En connaissance de cause, je n'attendais absolument rien de ce film et je m'étais évidemment préparé à la rupture esthétique telle qu'elle avait été annoncée au préalable: je trouve simplement dommage que si peu de gens aient effectués cette démarche, pourtant nécessaire à une appréciation plus juste du film.
Il était en effet complètement insensé d'espérer voir un rapprochement quelconque avec les anciens films du studio, si ce n'est aimer s'engouffrer dans une désillusion attendue et chercher à se frustrer pour ensuite dire "c'était la faute du film".

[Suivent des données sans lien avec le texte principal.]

octaprenyl diphosphate biosynthesis

Organism: Setaria italica
Source: SetariaCyc table of 20230103 (computationally predicted pathway/genome database)

Reactions in order:
1. (2E,6E)-farnesyl diphosphate + 5 3-methylbut-3-en-1-yl diphosphate => all-trans-octaprenyl diphosphate + 5 diphosphate (EC 2.5.1.90; RXN-8992)
   enzyme: all-trans-octaprenyl-diphosphate synthase, encoded by Seita.3G131900

Genes (1): Seita.3G131900

Identifier: PWY-5783
Pathway class: All-trans Polyprenyl Diphosphate Biosynthesis
Linked pathways: all-trans-octaprenyl diphosphate -> demethylmenaquinol-8 biosynthesis I; (2E,6E)-farnesyl diphosphate -> trans, trans-farnesyl diphosphate biosynthesis; all-trans-octaprenyl diphosphate -> demethylmenaquinol-8 biosynthesis I -> ubiquinol-8 biosynthesis (early decarboxylation)
Evidence in the reference record: experimental

Summary (from the reference record of this pathway):
In this pathway multiple units of isopentenyl diphosphate (IPP) undergo a series of polymerizations to form a polyisoprenoid chain.

The sequential addition of isoprenyl units to (2E,6E)-farnesyl diphosphate is performed by polyprenyl diphosphate synthase enzymes such as the Escherichia coli enzyme octaprenyl diphosphate synthase.

Additional isoprenoid units are added to a maximal length that is determined by the specific enzyme. Most organisms generate polyprenyl chains of predominantly one length. Once completed, the polyprenyl chain is incorporated into other molecules, such as quinones. The enzyme that attaches the polyprenyl chain to the quinone precursor molecule does not have a preference towards a particular length. Thus, the length of the polyprenyl chain in the mature quinone molecule is determined by the predominant polyprenyl diphosphate synthase enzyme of the organism.

In most organisms there is one type of a predominant quinone, with a specific polyprenyl chain length. However, most organisms also have minor amounts of quinones with a different polyprenyl chain length. Quinones containing chains of 8 prenyl units are found in all kingdoms of life. They are particularly common among the Archaea (in the form of menaquinone-8) and the Enterobacteriaceae. For a review detailing the distribution of polyprenyl chain length in different bacteria, see [PMID 7022156].

In Escherichia coli K-12 the initial addition of two isoprenyl units to form (2E,6E)-farnesyl diphosphate is catalyzed by geranyl diphosphate synthase / farnesyl diphosphate synthase, encoded by ispA. Additional isoprenoid units are added sequentially to a maximal length of 8 units by octaprenyl diphosphate synthase, encoded by ispB.
# Phosphonate and phosphinate metabolism - Pangasianodon hypophthalmus (striped catfish)
KEGG pathway phyp00440
Organism: Pangasianodon hypophthalmus (striped catfish) (Eukaryotes > Animals > Fishes > Siluriformes)
Class: Metabolism > Metabolism of other amino acids

[Reactions]
  2-Aminoethylphosphonate => CMP-2-aminoethylphosphonate. CTP + 2-Aminoethylphosphonate <=> Diphosphate + CMP-2-aminoethylphosphonate (R04247, EC 2.7.7.14). Catalysed by ethanolamine-phosphate cytidylyltransferase: pcyt2 (113524299), 113527870.
  CMP-2-aminoethylphosphonate => Diacylglyceryl-2-aminoethylphosphonate. CMP-2-aminoethylphosphonate + 1,2-Diacyl-sn-glycerol <=> CMP + Diacylglyceryl-2-aminoethylphosphonate (R04920, EC 2.7.8.1). Catalysed by ethanolaminephosphotransferase: selenoi (113530565).
  N-Trimethyl-2-aminoethylphosphonate => CMP-N-trimethyl-2-aminoethylphosphonate. CTP + N-Trimethyl-2-aminoethylphosphonate <=> Diphosphate + CMP-N-trimethyl-2-aminoethylphosphonate (R02590, EC 2.7.7.15). Catalysed by choline-phosphate cytidylyltransferase: pcyt1ab (113526693), pcyt1aa (113540589), pcyt1ba (113541354), pcyt1bb (113541695).
  CMP-N-trimethyl-2-aminoethylphosphonate => Diacylglyceryl-N-trimethyl-2-aminoethylphosphonate. CMP-N-trimethyl-2-aminoethylphosphonate + 1,2-Diacyl-sn-glycerol <=> CMP + Diacylglyceryl-N-trimethyl-2-aminoethylphosphonate (R04922, EC 2.7.8.2). Catalysed by diacylglycerol cholinephosphotransferase: chpt1 (113529631).
A KEGG organism pathway
Organism: Streptomyces dengpaensis (Prokaryotes > Bacteria > Actinomycetota > Streptomyces)

Reactions
- 2-Chloro-5-methylmaleylacetate => 5-Methylmaleylacetate. 2-Chloro-5-methylmaleylacetate + NADH + H+ <=> 5-Methylmaleylacetate + NAD+ + Hydrochloric acid (R09223, EC 1.3.1.32). Catalysed by maleylacetate reductase: C4B68_05250, C4B68_17115.
- 5-Methylmaleylacetate => 2-Methyl-3-oxoadipate. 5-Methylmaleylacetate + NADH + H+ <=> 2-Methyl-3-oxoadipate + NAD+ (R09224, EC 1.3.1.32). Catalysed by maleylacetate reductase: C4B68_05250, C4B68_17115.

This pathway is Toluene degradation - Streptomyces dengpaensis.
KEGG pathway sdx00623
Class: Metabolism > Xenobiotics biodegradation and metabolism
One subsystem of AGORA2 Lachnospiraceae nov ERR1022351, a genome-scale metabolic model of Lachnospiraceae nov ERR1022351, version 2.01: 3 reactions and 5 genes.
Reactions are grouped by the subsystem they have in other AGORA2 strains.

1. 5aizc decarboxylase, EC 4.1.1.21
   5-amino-1-(5-phospho-D-ribosyl)imidazole-4-carboxylate + H+ => 5-amino-1-(5-phospho-D-ribosyl)imidazole + CO2  (cytoplasm)
   Genes: (unknown gene and ERR1022351.contigs.RAST.CDS.2388) or ERR1022351.contigs.RAST.CDS.2388

2. xanthine phosphoribosyltransferase, EC 2.4.2.22, 2.4.2.8
   5-Phospho-alpha-D-ribose 1-diphosphate + Xanthine => Diphosphate + Xanthosine 5-phosphate  (cytoplasm)
   Genes: ERR1022351.contigs.RAST.CDS.926 or ERR1022351.contigs.RAST.CDS.1664

3. Xanthine:NAD+ Oxidoreductase, EC 1.17.1.4
   H2O + NAD+ + Xanthine => H+ + NADH + Urate  (cytoplasm)
   Genes: unknown gene and (ERR1022351.contigs.RAST.CDS.1081 or ERR1022351.contigs.RAST.CDS.1667) and ERR1022351.contigs.RAST.CDS.1081

Genes: ERR1022351.contigs.RAST.CDS.2388, ERR1022351.contigs.RAST.CDS.926, ERR1022351.contigs.RAST.CDS.1664, ERR1022351.contigs.RAST.CDS.1081, ERR1022351.contigs.RAST.CDS.1667

Subsystem: Purine catabolism
Organism: Physcomitrium patens. PlantSEED functional roles with their genes and reactions; genes were assigned by protein similarity to curated Arabidopsis enzymes.

Long chain fatty acyl-CoA reductase [alcohol-forming] (EC 1.2.1.n2)
  genes: Phpat.007G012000.1, Phpat.010G067800.1, Phpat.011G087200.1
  2 NADPH + 2 H+ + VERY-LONG-CHAIN-FATTY-ACYL-COA <=> 2 NADP + CoA + Very-Long-Chain-Alcohols
Long-chain-alcohol O-fatty-acyltransferase (EC 2.3.1.75)
  genes: Phpat.006G099200.1
  Fatty-Acyl-CoA + Very-Long-Chain-Alcohols <=> CoA + Wax-Esters
Diacylglycerol O-acyltransferase (EC 2.3.1.20)
  genes: Phpat.006G099200.1, Phpat.015G089800.1, Phpat.009G091900.1, Phpat.017G077200.1, Phpat.014G064200.1, Phpat.022G071500.1, Phpat.014G077300.1
  Butyryl-CoA + 1,2-dibutyrin <=> CoA + Tributyrin

PlantSEED subsystem: Cuticular wax.
Class: Lipids
MetaCyc pathways covered: cuticular wax biosynthesis
GH25 (1): KQP68_14160 [UYU64730.1]
GH27 (2): KQP68_16930 [UYU65252.1]; KQP68_13250 [UYU64557.1]
GH27+CBM35 (2): KQP68_12760 [UYU64468.1]; KQP68_07005 [UYU68020.1]
GH28 (9): KQP68_12695 [UYU64457.1]; KQP68_05920 [UYU67811.1]; KQP68_12725 [UYU69156.1]; KQP68_13020 [UYU64518.1]; KQP68_11180 [UYU68792.1]; KQP68_23945 [UYU66572.1]; KQP68_12705 [UYU64459.1]; KQP68_12735 [UYU64464.1]; KQP68_01095 [UYU66907.1]
GH29 (9): KQP68_02240 [UYU67120.1]; KQP68_21970 [UYU66202.1]; KQP68_18690 [UYU65587.1]; KQP68_23145 [UYU69238.1]; KQP68_05245 [UYU67690.1]; KQP68_08245 [UYU68252.1]; KQP68_14820 [UYU69170.1]; KQP68_15925 [UYU65065.1]; KQP68_04170 [UYU67487.1]
GH30 (4): KQP68_16780 [UYU65223.1]; KQP68_16695 [UYU65207.1]; KQP68_10935 [UYU68746.1]; KQP68_19890 [UYU65811.1]
GH31 (7): KQP68_19830 [UYU65799.1]; KQP68_17005 [UYU65267.1]; KQP68_13255 [UYU64558.1]; KQP68_22240 [UYU66249.1]; KQP68_05275 [UYU67696.1]; KQP68_17010 [UYU65268.1]; KQP68_03915 [UYU67439.1]
GH31+CBM32 (1): KQP68_19165 [UYU65678.1]
GH32 (4): KQP68_08600 [UYU68318.1]; KQP68_08625 [UYU69125.1]; KQP68_08630 [UYU68323.1]; KQP68_16990 [UYU65264.1]
GH35 (1): KQP68_12780 [UYU64472.1]
GH35+CBM32 (2): KQP68_06440 [UYU67910.1]; KQP68_14075 [UYU64713.1]
GH36 (5): KQP68_01460 [UYU66973.1]; KQP68_19070 [UYU65660.1]; KQP68_15910 [UYU65062.1]; KQP68_19060 [UYU65658.1]; KQP68_04175 [UYU67488.1]
GH38 (2): KQP68_23595 [UYU66503.1]; KQP68_16920 [UYU65250.1]
GH38+CBM32 (1): KQP68_04280 [UYU67508.1]
GH43 (20): KQP68_08010 [UYU69115.1]; KQP68_03830 [UYU67422.1]; KQP68_05200 [UYU67681.1]; KQP68_13950 [UYU64688.1]; KQP68_16195 [UYU65115.1]; KQP68_16170 [UYU65110.1]; KQP68_05145 [UYU67670.1]; KQP68_06435 [UYU67909.1]; KQP68_18945 [UYU65636.1]; KQP68_08000 [UYU68210.1]; KQP68_13955 [UYU64689.1]; KQP68_03785 [UYU67413.1]; KQP68_04855 [UYU67615.1]; KQP68_12520 [UYU69035.1]; KQP68_07815 [UYU68176.1]; KQP68_16125 [UYU65103.1]; KQP68_18880 [UYU65624.1]; KQP68_01080 [UYU66904.1]; KQP68_16500 [UYU65171.1]; KQP68_03795 [UYU67415.1]
GH43+CBM91 (5): KQP68_13010 [UYU64516.1]; KQP68_05255 [UYU67692.1]; KQP68_15915 [UYU65063.1]; KQP68_23710 [UYU66526.1]; KQP68_13435 [UYU64589.1]
GH43+CBM91+GH43 (1): KQP68_06430 [UYU67908.1]
GH43+CBMnc (1): KQP68_05260 [UYU67693.1]
GH43+GH42 (1): KQP68_12720 [UYU64462.1]
GH51 (4): KQP68_03790 [UYU67414.1]; KQP68_03870 [UYU67430.1]; KQP68_18890 [UYU65626.1]; KQP68_06425 [UYU67907.1]
GH53 (1): KQP68_21475 [UYU66111.1]
GH57 (1): KQP68_18185 [UYU65490.1]
GH66 (1): KQP68_17015 [UYU65269.1]
GH73+CBM50+CBM50 (1): KQP68_14345 [UYU64764.1]
GH76 (9): KQP68_04190 [UYU67491.1]; KQP68_04800 [UYU67605.1]; KQP68_04240 [UYU67500.1]; KQP68_16450 [UYU65161.1]; KQP68_08050 [UYU68218.1]; KQP68_19805 [UYU65794.1]; KQP68_19835 [UYU65800.1]; KQP68_08035 [UYU68215.1]; KQP68_07930 [UYU68197.1]
GH78 (7): KQP68_01090 [UYU66906.1]; KQP68_09495 [UYU68489.1]; KQP68_23960 [UYU66575.1]; KQP68_20860 [UYU65992.1]; KQP68_07290 [UYU68075.1]; KQP68_23615 [UYU66507.1]; KQP68_07285 [UYU68074.1]
GH78+GH33 (1): KQP68_01115 [UYU66911.1]
GH84 (1): KQP68_18620 [UYU65575.1]
GH88 (4): KQP68_21365 [UYU66091.1]; KQP68_13440 [UYU64590.1]; KQP68_20065 [UYU65845.1]; KQP68_10900 [UYU68740.1]
One subsystem of AGORA2 Syntrophus aciditrophicus SB, a genome-scale metabolic model of Syntrophus aciditrophicus SB, version 2.01: 14 reactions and 10 genes.

1. L-aspartate oxidase, EC 1.4.3.16
   L-aspartate + H2O + O2 => Hydrogen peroxide + Ammonium + Oxaloacetate  (cytosol)
   Genes: SYN_RS10250 or SYN_RS05825

2. L-aspartate oxidase, EC 1.4.3.16
   L-aspartate + Fumarate => H+ + Iminoaspartate + Succinate  (cytosol)

3. quinolinate synthase, EC 4.1.99.-
   Dihydroxyacetone phosphate + Iminoaspartate => 2 H2O + phosphate + quinolinate(2-)  (cytosol)
   Genes: SYN_RS04245 or SYN_RS11790

4. Nicotinate-Nucleotide Diphosphorylase (Carboxylating), EC 2.4.2.19
   2 H+ + 5-Phospho-alpha-D-ribose 1-diphosphate + quinolinate(2-) => CO2 + Nicotinate D-ribonucleotide + Diphosphate  (cytosol)
   Genes: SYN_RS09275

5. Nicotinate-Nucleotide Adenylyltransferase, EC 2.7.7.1, 2.7.7.18
   ATP + H+ + Nicotinate D-ribonucleotide => Deamino-NAD+ + Diphosphate  (cytosol)
   Genes: SYN_RS08455

6. NAD synthase (nh3), EC 6.3.1.5, 6.3.5.1
   ATP + Deamino-NAD+ + Ammonium => AMP + H+ + NAD+ + Diphosphate  (cytosol)
   Genes: SYN_RS09160

7. NAD Synthase (Glutamine-Hydrolysing), EC 6.3.5.1
   ATP + Deamino-NAD+ + L-glutamine + H2O => AMP + L-glutamate + H+ + NAD+ + Diphosphate  (cytosol)
   Genes: SYN_RS09160

8. Nicotinate-nucleotide dimethylbenzimidazole phosphoribosyltransferase, EC 2.4.2.21
   5,6-Dimethylbenzimidazole + Nicotinate D-ribonucleotide => N1-(5-Phospho-alpha-D-ribosyl)-5,6-dimethylbenzimidazole + H+ + Nicotinate  (cytosol)

9. NAPRTase, EC 2.4.2.11
   H+ + Nicotinate + 5-Phospho-alpha-D-ribose 1-diphosphate => Nicotinate D-ribonucleotide + Diphosphate  (cytosol)

10. Nicotinate D-Ribonucleotide Phosphohydrolase, EC 3.1.3.-, 3.1.3.5
   H2O + Nicotinate D-ribonucleotide => Nicotinate D-ribonucleoside + phosphate  (cytosol)
   Genes: SYN_RS02785

11. L-aspartate oxidase, EC 1.4.3.16
   L-aspartate + O2 => Hydrogen peroxide + H+ + Iminoaspartate  (cytosol)
   Genes: SYN_RS05825 or SYN_RS10250

12. NAD Kinase, EC 2.7.1.23
   ATP + NAD+ => ADP + H+ + NADP+  (cytosol)
   Genes: SYN_RS06190

13. NAD kinase (dTTP), EC 2.7.1.23
   dTTP + NAD+ => dTDP + H+ + NADP+  (cytosol)
   Genes: SYN_RS06190

14. nicotinamide-nucleotide adenylyltransferase, EC 2.7.7.1, 2.7.7.18
   ATP + H+ + NMN => NAD+ + Diphosphate  (cytosol)
   Genes: SYN_RS00645

Subsystem: NAD metabolism
Pantothenate biosynthesis I

Organism: Solanum lycopersicum
Source: Plant Reactome R-SLY-1119496; GO: pantothenate biosynthetic process (GO:0015940)

Inferred computationally, by protein orthology, from the curated rice pathway; names of forms and residue numbers follow that pathway's proteins.

Parent pathway: Cofactor biosyntheses

Steps in order:

1. Branched-chain amino acid aminotransferase
Equation: 2OG + L-Val → KIV + L-Glu
Location: cytosol
Enzyme or catalyst: Homologues of cytokinin-O-glucosyltransferase 2 (LOC_OS04G25800.1), branched-chain-amino-acid:2-oxoglutarate transaminase activity (EC 2.6.1.42)
Where:
  2OG = 2-oxoglutarate(2-)
  L-Val = L-valine zwitterion
  KIV = 3-methyl-2-oxobutanoate
  L-Glu = L-glutamate(1-)
  Homologues of cytokinin-O-glucosyltransferase 2 (LOC_OS04G25800.1) = any of LOC101265515, LOC101245812
Follows, from another pathway: dihydroxy-acid dehydratase (in Valine biosynthesis)
Next: step 2

2. 3-methyl-2-oxobutanoate hydroxymethyltransferase
Equation: 5,10-methylene-THF + KIV + H2O → 2-dehydropantoate + THF
Location: cytosol
Enzyme or catalyst: LOC101263146, 3-methyl-2-oxobutanoate hydroxymethyltransferase activity (EC 2.1.2.11)
Where:
  5,10-methylene-THF = (6R)-5,10-methylenetetrahydrofolic acid
  2-dehydropantoate = 2-dehydropantoic acid
  THF = (6S)-5,6,7,8-tetrahydrofolate(2-)
Next: step 3

3. 2-dehydropantoate 2-reductase
Equation: 2-dehydropantoate + NADPH + H+ → L-pantoate + NADP+
Location: cytosol
Enzyme or catalyst: LOC101253092, 2-dehydropantoate 2-reductase activity (EC 1.1.1.169)
Where:
  L-pantoate = (R)-pantoate
Next: step 4

4. Pantoate--beta-alanine ligase
Equation: L-pantoate + b-Ala + ATP → PanK + PPi + AMP
Location: cytosol
Enzyme or catalyst: LOC101260172, pantoate-beta-alanine ligase activity (EC 6.3.2.1)
Where:
  b-Ala = beta-alanine zwitterion
  PanK = (R)-pantothenate
Leads on, in another pathway, to: Pantothenate kinase (in Pantothenate and coenzyme A biosynthesis III)

Members (5): LOC101245812, LOC101253092, LOC101260172, LOC101263146, LOC101265515
A KEGG organism pathway
Organism: Corynebacterium provencense (Prokaryotes > Bacteria > Actinomycetota > Corynebacterium)

Reactions:
* Chloroacetaldehyde => Chloroacetic acid. Chloroacetaldehyde + NAD+ + H2O <=> Chloroacetic acid + NADH + H+ (R05286, EC 1.2.1.3). Catalysed by aldehyde dehydrogenase (NAD+): alkH (Csp1_01480).
* Chloroacetic acid => Glycolate. Chloroacetic acid + H2O <=> Glycolate + Hydrochloric acid (R05287, EC 3.8.1.2). Catalysed by 2-haloacid dehalogenase: dhlB (Csp1_18540).
* trans-3-Chloro-2-propene-1-ol => trans-3-Chloroallyl aldehyde. trans-3-Chloro-2-propene-1-ol + NAD+ <=> trans-3-Chloroallyl aldehyde + NADH + H+ (R05233, EC 1.1.1.1). Catalysed by alcohol dehydrogenase, propanol-preferring: adh (Csp1_01990), adhA_2 (Csp1_19430).
* trans-3-Chloroallyl aldehyde => trans-3-Chloroacrylic acid. trans-3-Chloroallyl aldehyde + H2O <=> trans-3-Chloroacrylic acid + 2 H+ (R05237, EC 1.2.1.3). Catalysed by aldehyde dehydrogenase (NAD+): alkH.
* cis-3-Chloro-2-propene-1-ol => cis-3-Chloroallyl aldehyde. cis-3-Chloro-2-propene-1-ol + NAD+ <=> cis-3-Chloroallyl aldehyde + NADH + H+ (R05234, EC 1.1.1.1). Catalysed by alcohol dehydrogenase, propanol-preferring: adh, adhA_2.
* cis-3-Chloroallyl aldehyde => cis-3-Chloroacrylic acid. cis-3-Chloroallyl aldehyde + H2O <=> cis-3-Chloroacrylic acid + 2 H+ (R05238, EC 1.2.1.3). Catalysed by aldehyde dehydrogenase (NAD+): alkH.

Name of this pathway: Chloroalkane and chloroalkene degradation - Corynebacterium provencense
KEGG pathway cpre00625
Class: Metabolism > Xenobiotics biodegradation and metabolism
MapMan bin: 3 > 2 > 3 > 3 > 2 > 1
Species: Solanum tuberosum
Database: MapMan bin assignment (Mercator4 v7, UniTato)
Identifier: 3.2.3.3.2.1
Parent terms: is a Carbohydrate metabolism > starch metabolism > degradation > hydrolysis and phosphorolysis > starch-debranching activities

Genes assigned to this bin (1):
- Soltu.DM.06G000410
Pentose and glucuronate interconversions in Gemella sanguinis ATCC700632
Subsystem of AGORA2 Gemella sanguinis ATCC700632, a genome-scale metabolic model of Gemella sanguinis ATCC700632, version 2.01. It holds 4 reactions and 3 genes.
Reactions are grouped by the subsystem they have in other AGORA2 strains.

- L-arabinose <=> L-Ribulose in the cytoplasm. L-arabinose isomerase (EC 5.3.1.4), encoded by g.241224.CDS.1326. MetaNetX MNXR5440.
- ATP + D-ribulose 5-phosphate(2-) <=> ADP + H+ + D-Ribulose 1,5-bisphosphate in the cytoplasm. ATP:D-ribulose-5-phosphate 1-phosphotransferase (EC 2.7.1.19), encoded by g.241224.CDS.136. MetaNetX MNXR8268.
- L-Ribulose 5-phosphate <=> D-xylulose 5-phosphate(2-) in the cytoplasm. L-ribulose-phosphate 4-epimerase (EC 5.1.3.4), no gene assigned. MetaNetX MNXR4588.
- aldehydo-D-xylose <=> D-xylulose in the cytoplasm. xylose isomerase (EC 5.3.1.5), encoded by g.241224.CDS.282. MetaNetX MNXR93714.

"Aya et la sorcière" n'est peut-être pas un chef-d'œuvre pouvant prétendre au même statut que les films précédent du studio Ghibli, loin de là, mais il reçoit à mon sens bien trop de mauvaises critiques qui reflètent très bien cet état d'esprit comparatiste et, dans ce contexte, totalement impertinent et hors-de-propos. Si vous cherchiez désespérément un nouveau "Princesse Mononoké" ou que sais-je, comment voulez-vous ne pas être déçu ? Bien que ce film souffre de nombreuses imperfections, qui sont d'ailleurs davantage portées sur le plan scénaristique et narratif que sur l'animation en elle-même qui fut quasiment d'emblée contestée (presque "expérimentale" par moment, contenant quelques bizarreries toutefois acceptables pour une première fois), c'est décidément le manque d'ouverture d'esprit des spectateurs qui semble achever le nouveau défi que s'était humblement imposé Goro Miyazaki.
Je me suis pour ma part assez bien accoutumé à cette nouvelle animation en 3Dimension, m'amusant même à retranscrire sur un maximum de plans l'équivalent en animation plus "classique" avec une certaine aisance, ce qui m'a conforté dans l'idée que le film ne s'était pas tant éloigné que ça de "l'esprit Ghibli" (sinon cela m'aurait été impossible, croyez-moi).
Je redoutais que les décors soient vides, choses qui m'aurait été insupportable, mais ce fut dans l'ensemble suffisant pour maintenir une atmosphère crédible et immersive. Je trouve que les critiques sont d'ailleurs bien sévères à l'égard de l'animation et du décor, allant jusqu'à parler de "laideur", chose qui me parait complètement exagéré: j'admets qu'il y'a encore du progrès à faire mais de là à parler de "laideur"... J'aurais compris s'il aurait s'agit d'une unité disharmonieuse, mais ça n'est absolument pas le cas.
J'aimerais également réserver un sort spécial à la bande-son qui, comme à l'image de l'animation, est très atypique mais globalement réussi. On s'éloigne bien évidemment des OST sublimes de Joe Hisaishi pour s'approcher d'un univers musical plus "contemporain", s'efforçant de retranscrire l'atmosphère dans lequel le film s'inscrit. Les liens établit entre les personnages et les musiques sont vraiment essentiels, et forment un plus à prendre en compte: tout ce rapport entre le monde musical et les protagonistes forge une identité singulière et poétique, comptant parmi les meilleures scènes du film. C'est dommage que ce potentiel n'ai pas été davantage exploité.
Pour synthétiser, j'ai trouvé ce télé-film très sympathique et relativement sensible à certaines exigences du studio, quoi qu'on ait pu en dire. Néanmoins, il est regrettable d'assister à ces vides scénaristiques béant qui auraient pu porter le film et ses personnages bien au-delà de ce qu'ils sont, et marquer davantage les esprits. Je suis profondément imprégné par les anciens films, l'origine même de ma passion pour le cinéma, et préférerai mille fois revoir les procédés traditionnels, mais je m'efforce d'accueillir cet élan naissant qui mérite qu'on s'y intéresse, et j'espère sincèrement que ce film aura permis la venue de futurs chef-d'oeuvre. J'ai bon espoir, Goro Miyazaki a tout mon insignifiant soutien.